Iran has a similar character. They have been alone so long they have lost many of the social skills and diplomatic instincts that we hear so much about in the Biblical narratives about Persian rulers like Cyrus and Xerxes, who at one point were hailed as actual messiahs by the Jews who had been exiled into Babylon (Iraq). In a very real sense, the United States is sort of like a high school freshman on the scene of global politics (a big strong freshman, but way awkward).
We stumble our way through some sort of relationship (if you can even call it that) with these ancient cultures, with ethnic and religious grudge matches that go back to a time when the only great Empires on this continent were called Lenape, Aztec and Mayan.

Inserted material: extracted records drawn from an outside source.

# Cardiolipin Biosynthesis CL(a-13:0/19:0/20:0/i-20:0) (SMP0245349)

Organism: Homo sapiens
Category: Metabolite Pathway / Metabolic

## Summary
Cardiolipin (CL) is an important component of the inner mitochondrial membrane where it constitutes about 20% of the total lipid composition. It is essential for the optimal function of numerous enzymes that are involved in mitochondrial energy metabolism (Wikipedia). Cardiolipin biosynthesis occurs mainly in the mitochondria, but there also exists an alternative synthesis route for CDP-diacylglycerol that takes place in the endoplasmic reticulum. This second route may supplement this pathway. All membrane-localized enzymes are coloured dark green in the image. First, dihydroxyacetone phosphate (or glycerone phosphate) from glycolysis is used by the cytosolic enzyme glycerol-3-phosphate dehydrogenase [NAD(+)] to synthesize sn-glycerol 3-phosphate. Second, the mitochondrial outer membrane enzyme glycerol-3-phosphate acyltransferase esterifies an acyl-group to the sn-1 position of sn-glycerol 3-phosphate to form 1-acyl-sn-glycerol 3-phosphate (lysophosphatidic acid or LPA). Third, the enzyme 1-acyl-sn-glycerol-3-phosphate acyltransferase converts LPA into phosphatidic acid (PA or 1,2-diacyl-sn-glycerol 3-phosphate) by esterifying an acyl-group to the sn-2 position of the glycerol backbone. PA is then transferred to the inner mitochondrial membrane to continue cardiolipin synthesis. Fourth, magnesium-dependent phosphatidate cytidylyltransferase catalyzes the conversion of PA into CDP-diacylglycerol. Fifth, CDP-diacylglycerol--glycerol-3-phosphate 3-phosphatidyltransferase synthesizes phosphatidylglycerophosphate (PGP). Sixth, phosphatidylglycerophosphatase and protein-tyrosine phosphatase dephosphorylates PGP to form phosphatidylglycerol (PG). Last, cardiolipin synthase catalyzes the synthesis of cardiolipin by transferring a phosphatidyl group from a second CDP-diacylglycerol to PG. It requires a divalent metal cation cofactor.

## Proteins
Glycerol-3-phosphate dehydrogenase [NAD(+)], cytoplasmic (GPD1, P21695); 1-Acyl-sn-glycerol-3-phosphate acyltransferase epsilon (AGPAT5, Q9NUQ2); Phosphatidate cytidylyltransferase 2 (CDS2, O95674); CDP-diacylglycerol--glycerol-3-phosphate 3-phosphatidyltransferase, mitochondrial (PGS1, Q32NB8); Phosphatidylglycerophosphatase and protein-tyrosine phosphatase 1 (PTPMT1, Q8WUK0); Cardiolipin synthase (CRLS1, Q9UJA2); Glycerol-3-phosphate acyltransferase

## Genes in the diagram
GPAM

## Metabolites
Anteisotridecanoyl-CoA; Coenzyme A; Cytidine monophosphate; Cytidine triphosphate; Dihydroxyacetone phosphate; Glycerol 3-phosphate; Hydrogen Ion; LysoPA(a-13:0/0:0); NAD; NADH; Nonadecanoyl-CoA; PG(16:0/16:0); Phosphate; Pyrophosphate; Water

## Reactions among these elements
1. Dihydroxyacetone phosphate + NADH => Glycerol 3-phosphate + NAD; enzyme: Glycerol-3-phosphate dehydrogenase [NAD(+)], cytoplasmic (GPD1)
2. Anteisotridecanoyl-CoA + Glycerol 3-phosphate => Coenzyme A + LysoPA(a-13:0/0:0); enzyme: Glycerol-3-phosphate acyltransferase (GPAM)

## References
PMID 16678169, PMID 21173190, PMID 22409430, PMID 16460752, PMID 24549054, PMID 7772607, PMID 14702039, PMID 17974005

The problem that we have is that we don't care to understand these ancient stories, we simply judge by who does what we want them to do, and who is more or less friendly to our interests. Got oil? You can be our friend. Willing to sign our treaties and not break them (and not get too mad when we do)? You're reasonable people. Angry about poverty and economic injustice? Sorry, we don't like angry people. Threatened by lax moral standards and being surrounded by all sorts of licentious imagery and behavior? Well then you must be a fundamentalist extremist, we can't even talk to you.
We are so very ignorant about the cultures and attitudes of people who are different from us, and the world is going global faster than we would care to admit. It's becoming too dangerous to continue to blunder about in our freshman fugue. We need to learn, and we need to engage, and we need to stop letting ignorance and fear run us.